Joy, Cathy and one of her sisters have said, in reference to finding the truth about their father, and of course about finding one another, “It changes nothing, and yet it changes everything.” One’s sense of the self can’t help but be affected, yes?
A story with a happy ending is always a good thing. On my 50th birthday, my step-mother told me that my father (her dead husband), was indeed not my biological father at all. We were in a pancake house, my hand stopping in midair, ketchup dripping so slowly. She had a name, one that she thought was my father, a professor at a down south Midwestern university. I know I have a half-brother, a half-sister. My sister (child of both of my parents), said she would try and trace them but I never followed up. You know, my parents never had any stories to divulge, just a snippet or two—-my mother liked lilies of the valley, my father loved chrysanthemums which he spent growing across three states. No birth stories. No childhood stories. I never thought of it—they just were infuriating in their lack of detail. SO. Cathy thank you for sharing. It has a happy ending, though there is tragedy, too. And Lee, your details were so delicate and enduring. Thank you so much. I’ll never know so many details of my messy family. Great, true, endearing.

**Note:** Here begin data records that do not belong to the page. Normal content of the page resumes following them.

# Microbial metabolism in diverse environments - Demequina sp. TMPB413
KEGG pathway dem01120
Organism: Demequina sp. TMPB413 (Prokaryotes > Bacteria > Actinomycetota > Demequina)
Class: Pathway map

Pentose phosphate pathway (Pentose phosphate cycle) (module M00004, complete in this genome):
(1) beta-D-Glucose 6-phosphate <=> D-Glucono-1,5-lactone 6-phosphate. beta-D-Glucose 6-phosphate + NADP+ <=> D-Glucono-1,5-lactone 6-phosphate + NADPH + H+ (R02736, EC 1.1.1.363, 1.1.1.49). Catalysed by glucose-6-phosphate 1-dehydrogenase: zwf (LGT36_005260), zwf (LGT36_005930). Alternatively: beta-D-Glucose 6-phosphate + NAD+ <=> D-Glucono-1,5-lactone 6-phosphate + NADH + H+ (R10907, EC 1.1.1.363). Catalysed by glucose-6-phosphate 1-dehydrogenase: zwf.
(2) D-Glucono-1,5-lactone 6-phosphate <=> 6-Phospho-D-gluconate. D-Glucono-1,5-lactone 6-phosphate + H2O <=> 6-Phospho-D-gluconate (R02035, EC 3.1.1.31). Catalysed by 6-phosphogluconolactonase: pgl (LGT36_005270).
(3) 6-Phospho-D-gluconate <=> D-Ribulose 5-phosphate. 6-Phospho-D-gluconate + NADP+ <=> D-Ribulose 5-phosphate + CO2 + NADPH + H+ (R01528, EC 1.1.1.44). Catalysed by 6-phosphogluconate dehydrogenase: gndA (LGT36_004480), gnd (LGT36_005935). Alternatively: 6-Phospho-D-gluconate + NAD+ <=> D-Ribulose 5-phosphate + CO2 + NADH + H+ (R10221, EC 1.1.1.343). Catalysed by 6-phosphogluconate dehydrogenase: gndA, gnd.
(4) D-Ribulose 5-phosphate <=> D-Xylulose 5-phosphate (R01529, EC 5.1.3.1). Catalysed by ribulose-phosphate 3-epimerase: rpe (LGT36_004885).
(5) From the product of step 3: D-Ribulose 5-phosphate <=> D-Ribose 5-phosphate. D-Ribose 5-phosphate <=> D-Ribulose 5-phosphate (R01056, EC 5.3.1.6). Catalysed by ribose 5-phosphate isomerase B: LGT36_007455.
(6) D-Ribose 5-phosphate + D-Xylulose 5-phosphate <=> Sedoheptulose 7-phosphate + D-Glyceraldehyde 3-phosphate. Sedoheptulose 7-phosphate + D-Glyceraldehyde 3-phosphate <=> D-Ribose 5-phosphate + D-Xylulose 5-phosphate (R01641, EC 2.2.1.1). Catalysed by transketolase: tkt (LGT36_005250).
(7) Sedoheptulose 7-phosphate + D-Glyceraldehyde 3-phosphate <=> D-Erythrose 4-phosphate + D-Fructose 6-phosphate (R08575, EC 2.2.1.2). Catalysed by transaldolase: tal (LGT36_005925).
(8) D-Erythrose 4-phosphate + D-Xylulose 5-phosphate <=> D-Fructose 6-phosphate + D-Glyceraldehyde 3-phosphate. D-Fructose 6-phosphate + D-Glyceraldehyde 3-phosphate <=> D-Erythrose 4-phosphate + D-Xylulose 5-phosphate (R01067, EC 2.2.1.1). Catalysed by transketolase: tkt.
(9) D-Fructose 6-phosphate <=> alpha-D-Glucose 6-phosphate. alpha-D-Glucose 6-phosphate <=> D-Fructose 6-phosphate (R13199, EC 5.3.1.9). Catalysed by glucose-6-phosphate isomerase: pgi (LGT36_002040), LGT36_005255.
(10) alpha-D-Glucose 6-phosphate <=> beta-D-Glucose 6-phosphate (R02739, EC 5.3.1.9). Catalysed by glucose-6-phosphate isomerase: pgi, LGT36_005255.

Dissimilatory nitrate reduction, nitrate => ammonia (module M00530, complete in this genome):
(1) Nitrate <=> Nitrite. Nitrite + Acceptor + H2O <=> Nitrate + Reduced acceptor (R00798, EC 1.7.99.-). Catalysed by assimilatory nitrate reductase electron transfer subunit: LGT36_002955; nitrate reductase / nitrite oxidoreductase, alpha subunit: LGT36_003155; nitrate reductase / nitrite oxidoreductase, beta subunit: narH (LGT36_003150); assimilatory nitrate reductase catalytic subunit: LGT36_002950; nitrate reductase gamma subunit: narI (LGT36_003140). Alternatively: Nitrate + Hydroquinone <=> Nitrite + Quinone + H2O (R09497, EC 1.7.5.1). Catalysed by nitrate reductase / nitrite oxidoreductase, alpha subunit: LGT36_003155; nitrate reductase / nitrite oxidoreductase, beta subunit: narH; nitrate reductase gamma subunit: narI.
(2) Nitrite <=> Ammonia. Ammonia + 3 NAD+ + 2 H2O <=> Nitrite + 3 NADH + 3 H+ (R00787, EC 1.7.1.15). Catalysed by nitrite reductase (NADH) large subunit: nirB (LGT36_002960); nitrite reductase (NADH) small subunit: nirD (LGT36_002965).

Phosphate acetyltransferase-acetate kinase pathway, acetyl-CoA => acetate (module M00579, complete in this genome):
(1) Acetyl-CoA <=> Acetyl phosphate. Acetyl-CoA + Orthophosphate <=> CoA + Acetyl phosphate (R00230, EC 2.3.1.8). Catalysed by phosphate acetyltransferase: pta (LGT36_000605).
(2) Acetyl phosphate <=> Acetate. ATP + Acetate <=> ADP + Acetyl phosphate (R00315, EC 2.7.2.1). Catalysed by acetate kinase: LGT36_000600.

Reductive citrate cycle (Arnon-Buchanan cycle) (module M00173, partly present):
(1) Acetyl-CoA <=> Pyruvate. 2 Reduced ferredoxin + Acetyl-CoA + CO2 + 2 H+ <=> 2 Oxidized ferredoxin + Pyruvate + CoA (R01196, EC 1.2.7.1). Catalysed by pyruvate-ferredoxin/flavodoxin oxidoreductase: LGT36_007875. Alternatively: Pyruvate + CoA + Oxidized flavodoxin <=> Acetyl-CoA + CO2 + Reduced flavodoxin (R10866, EC 1.2.8.1). Catalysed by pyruvate-ferredoxin/flavodoxin oxidoreductase: LGT36_007875.
(2) Pyruvate <=> Phosphoenolpyruvate. ATP + Pyruvate + Orthophosphate <=> AMP + Phosphoenolpyruvate + Diphosphate (R00206, EC 2.7.9.1). Catalysed by pyruvate, orthophosphate dikinase: ppdK (LGT36_005165).
(3) Phosphoenolpyruvate <=> Oxaloacetate. Reaction R00345. No gene of this genome is placed on this step.
  Alternative to steps 2-3: Pyruvate <=> Oxaloacetate. ATP + Pyruvate + HCO3- <=> ADP + Orthophosphate + Oxaloacetate (R00344, EC 6.4.1.1). Catalysed by pyruvate carboxylase: LGT36_004975.
(4) Oxaloacetate <=> (S)-Malate. (S)-Malate + NAD+ <=> Oxaloacetate + NADH + H+ (R00342, EC 1.1.1.37). Catalysed by malate dehydrogenase: LGT36_000735.
(5) (S)-Malate <=> Fumarate. (S)-Malate <=> Fumarate + H2O (R01082, EC 4.2.1.2). Catalysed by fumarate hydratase, class II: LGT36_008645.
(6) Fumarate <=> Succinate. Quinone + Succinate <=> Hydroquinone + Fumarate (R02164, EC 1.3.5.1). Catalysed by succinate dehydrogenase flavoprotein subunit: sdhA (LGT36_008320); succinate dehydrogenase iron-sulfur subunit: LGT36_008325; succinate dehydrogenase cytochrome b subunit: sdhC (LGT36_008310); succinate dehydrogenase membrane anchor subunit: LGT36_008315.
(7) Succinate <=> Succinyl-CoA. ATP + Succinate + CoA <=> ADP + Orthophosphate + Succinyl-CoA (R00405, EC 6.2.1.5). Catalysed by succinyl-CoA synthetase alpha subunit: sucD (LGT36_000685); succinyl-CoA synthetase beta subunit: sucC (LGT36_000680).
(8) Succinyl-CoA <=> 2-Oxoglutarate. Reaction R01197. No gene of this genome is placed on this step.
(9) 2-Oxoglutarate <=> Isocitrate. Isocitrate + NADP+ <=> 2-Oxoglutarate + CO2 + NADPH + H+ (R00267, EC 1.1.1.42). Catalysed by isocitrate dehydrogenase: LGT36_000730.
(10) Isocitrate <=> cis-Aconitate. Isocitrate <=> cis-Aconitate + H2O (R01900, EC 4.2.1.3). Catalysed by aconitate hydratase A / 2-methylisocitrate dehydratase: LGT36_004460.
(11) cis-Aconitate <=> Citrate. Citrate <=> cis-Aconitate + H2O (R01325, EC 4.2.1.3). Catalysed by aconitate hydratase A / 2-methylisocitrate dehydratase: LGT36_004460.
(12) Citrate <=> (3S)-Citryl-CoA. Reaction R01322. No gene of this genome is placed on this step.
(13) (3S)-Citryl-CoA <=> Oxaloacetate + Acetyl-CoA. Reaction R00354. No gene of this genome is placed on this step.

Reductive pentose phosphate cycle (Calvin cycle) (module M00165, partly present):
(1) CO2 + D-Ribulose 1,5-bisphosphate <=> 3-Phospho-D-glycerate. Reaction R00024. No gene of this genome is placed on this step.
(2) 3-Phospho-D-glycerate <=> 3-Phospho-D-glyceroyl phosphate. ATP + 3-Phospho-D-glycerate <=> ADP + 3-Phospho-D-glyceroyl phosphate (R01512, EC 2.7.2.3). Catalysed by phosphoglycerate kinase: LGT36_005295.
(3) 3-Phospho-D-glyceroyl phosphate <=> D-Glyceraldehyde 3-phosphate. D-Glyceraldehyde 3-phosphate + Orthophosphate + NAD+ <=> 3-Phospho-D-glyceroyl phosphate + NADH + H+ (R01061, EC 1.2.1.12, 1.2.1.59). Catalysed by glyceraldehyde 3-phosphate dehydrogenase (phosphorylating): gap (LGT36_005300); glyceraldehyde-3-phosphate dehydrogenase (NAD(P)+) (phosphorylating): LGT36_011325. Alternatively: D-Glyceraldehyde 3-phosphate + Orthophosphate + NADP+ <=> 3-Phospho-D-glyceroyl phosphate + NADPH + H+ (R01063, EC 1.2.1.59). Catalysed by glyceraldehyde-3-phosphate dehydrogenase (NAD(P)+) (phosphorylating): LGT36_011325.
(4) D-Glyceraldehyde 3-phosphate <=> Glycerone phosphate (R01015, EC 5.3.1.1). Catalysed by triosephosphate isomerase (TIM): tpiA (LGT36_005290).
(5) D-Glyceraldehyde 3-phosphate + Glycerone phosphate <=> D-Fructose 1,6-bisphosphate. D-Fructose 1,6-bisphosphate <=> Glycerone phosphate + D-Glyceraldehyde 3-phosphate (R01068, EC 4.1.2.13). Catalysed by fructose-bisphosphate aldolase, class I: LGT36_012930; fructose-bisphosphate aldolase, class II: fbaA (LGT36_010515).
(6) D-Fructose 1,6-bisphosphate <=> D-Fructose 6-phosphate. Reaction R00762. No gene of this genome is placed on this step.
(7) D-Fructose 6-phosphate + D-Glyceraldehyde 3-phosphate <=> D-Erythrose 4-phosphate + D-Xylulose 5-phosphate. Reaction R01067 (tkt), as in step 8 of module M00004.
(8) D-Erythrose 4-phosphate + Glycerone phosphate <=> Sedoheptulose 1,7-bisphosphate. Sedoheptulose 1,7-bisphosphate <=> Glycerone phosphate + D-Erythrose 4-phosphate (R01829, EC 4.1.2.13). Catalysed by fructose-bisphosphate aldolase, class I: LGT36_012930; fructose-bisphosphate aldolase, class II: fbaA.
(9) From the product of step 7: D-Erythrose 4-phosphate + D-Fructose 6-phosphate <=> Sedoheptulose 7-phosphate + D-Glyceraldehyde 3-phosphate. Reaction R08575 (tal), as in step 7 of module M00004.
(10) From the product of step 8: Sedoheptulose 1,7-bisphosphate <=> Sedoheptulose 7-phosphate. Reaction R01845. No gene of this genome is placed on this step.
(11) Sedoheptulose 7-phosphate + D-Glyceraldehyde 3-phosphate <=> D-Ribose 5-phosphate + D-Xylulose 5-phosphate. Reaction R01641 (tkt), as in step 6 of module M00004.
(12) D-Ribose 5-phosphate <=> D-Ribulose 5-phosphate. Reaction R01056 (LGT36_007455), as in step 5 of module M00004.
(13) From the product of step 11: D-Xylulose 5-phosphate <=> D-Ribulose 5-phosphate. Reaction R01529 (rpe), as in step 4 of module M00004.
(14) D-Ribulose 5-phosphate <=> D-Ribulose 1,5-bisphosphate. Reaction R01523. No gene of this genome is placed on this step.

Virginia, your story is similar to Cathy’s. She was also 50 when she pressed her mother for details. That’s when her mother lied about her biological father. We assume she did that to throw Cathy off the scent. Unfortunately, Cathy’s mother died shortly thereafter. If not for DNA, Cathy never would have found her biological father’s identity. Unfortunately, again, he too is deceased. I understand what you say about the frustration of scarcity of details. Thank you for sharing your story.
I’ve just stumbled upon your books, Lee, and I’m so excited to have found a new author whose works resonate with me. (I used the Look Inside feature.)
The next to the last paragraph in this post really snagged my attention. I’m writing my memoir and find there are scenes I only half-remember, or was only ever told bits and pieces about. You’ve given me what I’ve not been able to give myself: permission to use my imagination and daydream about the parts I’m curious and not sure of.
Thanks for that, and by the way, your covers are gorgeous!
Thanks, Deb. I appreciate your comment. As long as we’re honest with our readers about the fact that we’re using our imagination to fill in the gaps or inquire into the moments we don’t know or can’t remember, we can use speculation to our advantage.